I occasionally will read and answer financial questions on Quora because I am naturally curious. Plus I enjoy reading about different perspectives that help me stay grounded in reality and how I can best help my readers. A question that I answered recently was regarding taking a 401k loan. Borrowing money from your 401k sounds very tempting especially now that the CARES Act makes it easier to borrow from your 401k. The idea that you are just borrowing money from yourself sounds harmless but it can be very destructive to your financial future. This post will break down how a 401k loan works and why I think it is a bad idea.
How does 401k Loan Work
The 401k is an employee retirement savings plan sponsored by an employer. A 401k loan allows you to borrow the money you have saved from your 401k retirement account instead of a traditional lender. The terms related to a 401k loan are the following:
- 401k loan amount limit up to 50% of 401k balance or $50,000, whichever is lower
- Interest rate for 401k loan is higher than prime rate by about 1 point
- Payments are made directly from your employer paycheck
- Length of loan must be 5 years or less
- Employment termination requires loan balance to be paid back immediately
Related Post: 401k Max Contribution
What is the 401k Loan Amount Limit
The 401k loan amount limit is set to a maximum of $50,000 or 50% of the account balance, whichever is less. However, the CARES Act has increased the maximum 401k loan to $100,000 and removes the 50% ceiling allowing access to the entire 401k balance if necessary.

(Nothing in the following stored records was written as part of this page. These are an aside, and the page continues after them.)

Organism: Canis lupus familiaris
Source: Gene Ontology annotations
Aspect: biological process
Evidence codes: IEA electronic annotation

Genes annotated directly: involved in, IEA (4):
PLIN5 STUB1 PAQR3 TWIST1

GO term: negative regulation of peroxisome proliferator activated receptor signaling pathway
Any process that stops, prevents, or reduces the frequency, rate or extent of the peroxisome proliferator activated receptor signaling pathway.
Identifier: GO:0035359
Synonyms: negative regulation of peroxisome proliferator activated receptor signalling pathway; negative regulation of peroxisome proliferator-activated receptor signaling pathway; negative regulation of PPAR signaling pathway
Parent terms: is a regulation of peroxisome proliferator activated receptor signaling pathway; is a negative regulation of intracellular signal transduction
Regulates: negatively regulates peroxisome proliferator activated receptor signaling pathway
Organism: Sus scrofa
Source: Gene Ontology annotations
Aspect: molecular function
Evidence codes: IBA biological aspect of ancestor; IEA electronic annotation; ISS sequence or structural similarity

Genes annotated directly (4):
- HPD (4-hydroxyphenylpyruvate dioxygenase): enables, IEA; ISS
- METTL14: enables, IEA
- METTL16: enables, IBA; IEA
- METTL3: enables, IEA; IBA

GO term: mRNA m(6)A methyltransferase activity
Catalysis of the reaction: an adenosine in mRNA + S-adenosyl-L-methionine = an N(6)-methyladenosine in mRNA + H+ + S-adenosyl-L-homocysteine. This activity is the methylation of adenines in mRNA with the consensus sequence RRACH, where R is a purine, and H is C, A, or U.
Identifier: GO:0001734
Synonyms: mRNA (N6-adenosine)-methyltransferase activity
Parent terms: is a mRNA methyltransferase activity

Given how fragile the state of the economy is in with record-high unemployment, I would be worried about layoffs. Having a 401k loan would require paying back the entire loan balance if your employment is suddenly terminated.

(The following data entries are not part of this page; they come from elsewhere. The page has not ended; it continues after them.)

RPL32P25, RPL32P27, RPL32P3, RPL32P30, RPL34, RPL34-DT, RPL34P12, RPL34P13, RPL34P18, RPL34P20, RPL34P21, RPL34P22, RPL34P23, RPL34P27, RPL34P29, RPL34P5, RPL34P6, RPL34P8, RPL34P9, RPL35, RPL35A, RPL35AP, RPL35AP14, RPL35AP17, RPL35AP18,
RPL35AP30, RPL35P3, RPL36, RPL36A, RPL36A-HNRNPH2, RPL36AL, RPL36AP11, RPL36AP14, RPL36AP20, RPL36AP21, RPL36AP34, RPL36AP35, RPL36AP37, RPL36AP47, RPL36AP48, RPL36AP51, RPL36P1, RPL36P10, RPL36P11, RPL36P12, RPL36P15, RPL36P17, RPL36P19, RPL36P6, RPL36P7,
RPL37, RPL37A, RPL37A-DT, RPL37AP9, RPL37P10, RPL37P11, RPL37P12, RPL37P14, RPL37P19, RPL37P20, RPL37P21, RPL37P25, RPL38, RPL39, RPL39L, RPL39P16, RPL39P28, RPL3L, RPL3P13, RPL3P4, RPL3P6, RPL3P7, RPL3P8, RPL4, RPL41,
RPL4P3, RPL4P4, RPL4P6, RPL5, RPL5P11, RPL5P14, RPL5P16, RPL5P22, RPL5P24, RPL5P25, RPL5P5, RPL5P6, RPL5P7, RPL5P8, RPL6, RPL6P12, RPL6P14, RPL6P25, RPL6P27, RPL6P28, RPL6P3, RPL6P30, RPL6P4, RPL7, RPL7A,
RPL7AP11, RPL7AP12, RPL7AP13, RPL7AP14, RPL7AP22, RPL7AP26, RPL7AP29, RPL7AP3, RPL7AP32, RPL7AP33, RPL7AP34, RPL7AP38, RPL7AP39, RPL7AP4, RPL7AP40, RPL7AP41, RPL7AP44, RPL7AP47, RPL7AP5, RPL7AP51, RPL7AP58, RPL7AP6, RPL7AP60, RPL7AP64, RPL7AP70,
RPL7AP72, RPL7AP74, RPL7AP8, RPL7AP80, RPL7AP81, RPL7AP82, RPL7AP83, RPL7AP9, RPL7L1, RPL7L1P1, RPL7L1P16, RPL7L1P2, RPL7L1P8, RPL7L1P9, RPL7P10, RPL7P11, RPL7P17, RPL7P18, RPL7P24, RPL7P25, RPL7P28, RPL7P30, RPL7P35, RPL7P37, RPL7P43,
RPL7P49, RPL7P50, RPL7P52, RPL7P53, RPL7P7, RPL8, RPL8P3, RPL8P5, RPL9, RPL9P12, RPL9P14, RPL9P16, RPL9P17, RPL9P20, RPL9P24, RPL9P30, RPL9P33, RPL9P7, RPLP0, RPLP0P10, RPLP0P12, RPLP0P2, RPLP0P3, RPLP1, RPLP1P13,
RPLP1P9, RPLP2, RPLP2P1, RPLP2P4, RPN1, RPN2, RPP14, RPP21, RPP25, RPP25L, RPP30, RPP38, RPP38-DT, RPP40, RPPH1, RPPH1-3P, RPRD1A, RPRD1B, RPRD2, RPRM, RPRML, RPS10, RPS10-NUDT3, RPS10P1, RPS10P13,
RPS10P22, RPS10P26, RPS10P3, RPS10P30, RPS10P31, RPS10P5, RPS10P6, RPS10P8, RPS11, RPS11P1, RPS11P4, RPS12, RPS12P15, RPS12P20, RPS12P25, RPS12P29, RPS12P5, RPS12P6, RPS13, RPS13P1, RPS13P2, RPS13P4, RPS13P6, RPS13P8, RPS14,
RPS14P1, RPS14P10, RPS14P6, RPS15, RPS15A, RPS15AP1, RPS15AP11, RPS15AP13, RPS15AP18, RPS15AP19, RPS15AP21, RPS15AP23, RPS15AP24, RPS15AP25, RPS15AP28, RPS15AP29, RPS15AP3, RPS15AP30, RPS15AP31, RPS15AP35, RPS15AP36, RPS15AP39, RPS15AP4, RPS15AP5, RPS15AP6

How Long Does a 401k Loan take to be Approved
The process of applying for a 401k loan can take be done very quickly online. However, every employer is different and therefore the loan may require approval from many people such as your HR and the 401k loan provider. Once approved, it will take another few days to receive funds either via direct deposit or a check in the mail.
Does a 401k loan affect your credit score
Having a 401k loan does not affect your credit score. Unlike a traditional bank loan that requires a credit score check, there is no credit check required for a 401k loan. The only requirement would be that you have a 401k balance to borrow from with your current employer. You will not be able to borrow money from 401k balance with your previous employer.
Can a 401k loan be denied
Only an employer can enforce the reasons for a 401k loan since this loan does not originate from a bank. Having good credit is not required for 401k loan approval. However, some employers can restrict a 401k loan for the only following scenarios:
- to pay for education expenses
- to prevent eviction from your home
- to pay for medical expenses not covered from insurance
- to buy a home
Is Taking a 401k Loan a Bad Idea
With record-high unemployment reaching 41 million in the US, many people are struggling financially during this Coronavirus pandemic. To help Americans cope with the financial strain, the US Federal Government CARES Act makes it easier to borrow from your 401k. I would recommend not taking a 401k loan for a couple of reasons that I will explain.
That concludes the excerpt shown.